Благорастворение

Параной Вильгельм
***


Над базарным выгоном Стрябинска рядится роем звезд медовое зеркало неба.
 

Сладкая летняя ночь опоясывает думу пахучим, пасечным дымком.


Геланди сутуло ворошит блёклые угольки, ворочая жаром. Костлявыми руками ломает бурьян, пихает сор под верх пепельного полога, и огонь вместе с ворохом прихваченного дыма  вспыхивает в глазах Геланди.

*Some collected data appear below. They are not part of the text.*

Butanoate metabolism in Prevotella intermedia (metagenomic species pangenome msp_1028c)
Subsystem of Gut microbiome atlas model msp_1028c, a genome-scale metabolic model of Prevotella intermedia (metagenomic species pangenome msp_1028c). It holds 5 reactions.
The model file names no subsystems; reactions are grouped by the subsystem or pathway that their identifiers have in BiGG, VMH, KEGG or MetaCyc.

1. 4-Hydroxybutanoate:NAD+ oxidoreductase (rxn01201), EC 1.1.1.61
   NADH + H+ + 4-Oxobutanoate → NAD + 4-Hydroxybutanoate  (cytosol)

2. acetyl-CoA: 4-hydroxybutanoate CoA transferase (rxn03641), EC 2.8.3.-
   Acetyl-CoA + 4-Hydroxybutanoate ⇌ Acetate + 4-Hydroxybutyryl-CoA  (cytosol)

3. 4-hydroxybutyryl-CoA dehydratase (rxn03642), EC 4.2.1.120
   4-Hydroxybutyryl-CoA ⇌ H2O + 3-Butenoyl-CoA  (cytosol)

4. Vinylacetyl-CoA delta3-delta2-isomerase (rxn02171), EC 5.3.3.3
   3-Butenoyl-CoA ⇌ Crotonyl-CoA  (cytosol)

5. ATP:butyrate 1-phosphotransferase (rxn01236), EC 2.7.2.7
   ADP + Butanoylphosphate → ATP + H+ + Butyrate  (cytosol)
Galactose metabolism in Dietzia cinnamea P4
Subsystem of AGORA 1.03 Dietzia cinnamea P4, a genome-scale metabolic model of Dietzia cinnamea P4. It holds 3 reactions and 4 genes.

1. 2-dehydro-3-deoxy-6-phosphogalactonate aldolase, EC 4.1.2.21, 4.1.2.55
   2-Dehydro-3-deoxy-D-galactonate 6-phosphate <-> Glyceraldehyde 3-phosphate + pyruvate  (cytosol)
   Genes: g.28335.CDS.1139

2. UTP-Glucose-1-Phosphate Uridylyltransferase
   D-Glucose 1-phosphate + H+ + UTP <-> Diphosphate + UDPglucose  (cytosol)
   Genes: g.28335.CDS.2021

3. UDPglucose 4-Epimerase, EC 5.1.3.2
   UDPglucose <-> UDP-D-galactose(2-)  (cytosol)
   Genes: g.28335.CDS.1207 or g.28335.CDS.231
Path2Models BMID000000140755: One carbon pool by folate
Organism: Treponema pallidum subsp. pertenue (strain Samoa D)
9 reactions and 5 genes.
The model assigns no subsystems; reactions are grouped by the KEGG pathway of their KEGG reaction. Arrows are two-way because the pipeline did not curate directions.

1. 5,10-methylenetetrahydrofolate,NADPH:dUMP C-methyltransferase (MNXR16754_i), EC 2.1.1.148
   H(+) + (6R)-5,10-methylenetetrahydrofolate + dUMP + NADPH ⇌ dTMP + NADP(+) + (6S)-5,6,7,8-tetrahydrofolate  (intracellular)
   Genes: TPESAMD_1007

2. 5,10-methylenetetrahydrofolate:NADP+ oxidoreductase (MNXR3642_i), EC 1.5.1.5
   (6R)-5,10-methylenetetrahydrofolate + NADP(+) ⇌ (6R)-5,10-methenyltetrahydrofolate + NADPH  (intracellular)
   Genes: TPESAMD_0732

3. 5,10-Methenyltetrahydrofolate 5-hydrolase (decyclizing) (MNXR3641_i), EC 3.5.4.9, 6.3.4.3
   H2O + (6R)-5,10-methenyltetrahydrofolate ⇌ H(+) + 10-formyltetrahydrofolate(2-)  (intracellular)
   Genes: TPESAMD_0732

4. 10-Formyltetrahydrofolate:L-methionyl-tRNA N-formyltransferase (MNXR55425_i), EC 2.1.2.9
   (6S)-5,6,7,8-tetrahydrofolate + N-formylmethionyl-tRNA(fMet) ⇌ 10-formyltetrahydrofolate(2-) + Met-tRNA(Met)  (intracellular)
   Genes: TPESAMD_0756

5. 5-Formyltetrahydrofolate cyclo-ligase (ADP-forming) (MNXR55443_i), EC 6.3.3.2
   H(+) + ATP + 5-Formyltetrahydrofolate ⇌ H(+) + (6R)-5,10-methenyltetrahydrofolate + ADP + phosphate  (intracellular)
   Genes: TPESAMD_0694

6. 5,10-methylenetetrahydrofolate:NAD+ oxidoreductase (MNXR3643_i), EC 1.5.1.15, 1.5.1.5
   (6R)-5,10-methylenetetrahydrofolate + NAD(+) ⇌ NADH(2-) + (6R)-5,10-methenyltetrahydrofolate  (intracellular)
   Genes: TPESAMD_0732

7. 5,10-Methylenetetrahydrofolate:glycine hydroxymethyltransferase (MNXR2619_i), EC 2.1.2.1
   (6R)-5,10-methylenetetrahydrofolate + H2O + glycine ⇌ L-serine + (6S)-5,6,7,8-tetrahydrofolate  (intracellular)
   Genes: TPESAMD_0329

8. 5,10-Methylenetetrahydrofolate:D-alanine 2-hydroxymethyltransferase (MNXR14750_i), EC 2.1.2.7
   D-alanine zwitterion + (6R)-5,10-methylenetetrahydrofolate + H2O ⇌ 2-methylserine zwitterion + (6S)-5,6,7,8-tetrahydrofolate  (intracellular)
   Genes: TPESAMD_0329

9. S-aminomethyldihydrolipoylprotein:(6S)-tetrahydrofolate aminomethyltransferase (ammonia-forming) (MNXR55550_i), EC 2.1.2.10
   NH4(+) + dihydrolipoylprotein + (6R)-5,10-methylenetetrahydrofolate ⇌ (6S)-5,6,7,8-tetrahydrofolate + S(8)-aminomethyldihydrolipoylprotein  (intracellular)
   Genes: TPESAMD_0329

Луна рачительно дивится, оплавленная зеленоватым опенком; вращается крупнее, ближе заходится;  заглядывает в ошарашенное лицо Геланди, испрашивая что-то, и осекаясь, завивается в кручу; заворачивается обратно в небесные стопы.

 
Плюются костричные песни.

Леса царство крестится душными от осады сказочных чудищ дебрями;  жужжит окончательно и бесповоротно лира, обнажая дикую русскую древность.
Веселый перехват мошкары бойко строится в шеренгу, и в одну мысль осаждает уклад и сети Геланди, затушевывая  родную картину в непроглядную и невероятную неразбериху.


Двери леса открываются нараспашку.


На свет, под очертания ветряков с неподвижными крылами, запрыгивает игривое утро.
Оно многозначительно дышит и в один миг разом перерастает очертанием маленького чего-то в образ высокого совершенства, рожденного стройной девицей с ореховыми волосами, возносящимися вверх.


На девице стройной: накидка из гранатового бархата, отороченная соболями, в узор своей мелкой изумрудно-яркой зелени летнего утра, бриллиантовые сапожки в крапинку,  шапочка из цветочков неизвестной красоты. Как  вдруг девица резко вскидывает обе руки, и проливной столп свежего дождя сплошным облаком накидывается на крепко спящего у притихшего костра Геланди.

 
Девица смело встаёт на защиту Геланди, подставляя под разверст потока свои руки.

И когда дождь прекращается, она вся в мелкой водяной пыли, брызгах,  сюит под серебристой кисеей, будто в блестках, разукрашивая и без того озорные сны Геланди.